Позже он стал заместителем председателя Брянского уездного Совета и членом уездного оргбюро. А потом стал комиссаром Министерства Труда в Брянске.
А после образования Брянской губернии, с марта 1920 по май 1922 года он стал первым председателем Брянского губернского Совета. А затем, до декабря 1924 года возглавлял губернский Совет профсоюзов.
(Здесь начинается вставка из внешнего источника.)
Organism: Drosophila melanogaster
Source: FlyBase gene groups

Dna polymerase zeta (DNAPOLZ) (4):
PolD2, PolD3, PolZ1, PolZ2

Dna polymerase delta (DNAPOLD) (3):
- PolD1 (DNA polymerase delta subunit 1)
- PolD2 (DNA polymerase delta subunit 2)
- PolD3 (DNA polymerase delta subunit 3)

Dna polymerase alpha-primase (DNAPOLA) (4):
PolA1, PolA2, Prim1, Prim2

Dna polymerase rev1 (DNAPOL-REV1) (1):
Rev1

Dna polymerase gamma (DNAPOLG) (2):
- PolG1 (DNA polymerase gamma subunit 1)
- PolG2 (DNA polymerase gamma subunit 2)

Dna polymerase theta (DNAPOLQ) (1):
PolQ

Dna polymerase epsilon (DNAPOLE) (4):
Chrac-14, PolE1, PolE2, PolE4

Dna polymerase iota (DNAPOLI) (1):
PolI

Dna polymerase eta (DNAPOLH) (1):
- PolH (DNA polymerase eta)

Gene group: Dna polymerases (DNAPOL)
Identifier: FBgg0001200
Child terms with annotated genes: Dna polymerase zeta (DNAPOLZ) (4); Dna polymerase delta (DNAPOLD) (3); Dna polymerase alpha-primase (DNAPOLA) (4); Dna polymerase rev1 (DNAPOL-REV1) (1); Dna polymerase gamma (DNAPOLG) (2); Dna polymerase theta (DNAPOLQ) (1); Dna polymerase epsilon (DNAPOLE) (4); Dna polymerase iota (DNAPOLI) (1); Dna polymerase eta (DNAPOLH) (1)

В последующие годы Григорий Гаврилович сначала работал в Наркомтруде СССР вплоть до 1933 года при присоединении к ВЦСПС, а затем на заводе «Компрессор». И уже оттуда он был переведён в Наркомат тяжёлой промышленности, дослужившись там до должности помощника наркома Г.К.Орджоникидзе и проработав на ней до 1937 года. Дальнейшая судьба свата – пенсионера союзного значения Г.Г. Комкова – осталась П.П. Кочету не известна.
Первая беседа между сватами естественно началась с их вступающих в брак детей. Затем она перешла на бытовые вопросы, и, как водится, завершилась разговором о политике, постепенно перешедшим в спор
Выходец из рабочего класса, большевик, без должного образования ставший номенклатурным работником, Григорий Гаврилович Комков несколько свысока смотрел на образованного интеллигента – выходца из крестьян, почти на два десятка лет его моложе Петра Петровича Кочета.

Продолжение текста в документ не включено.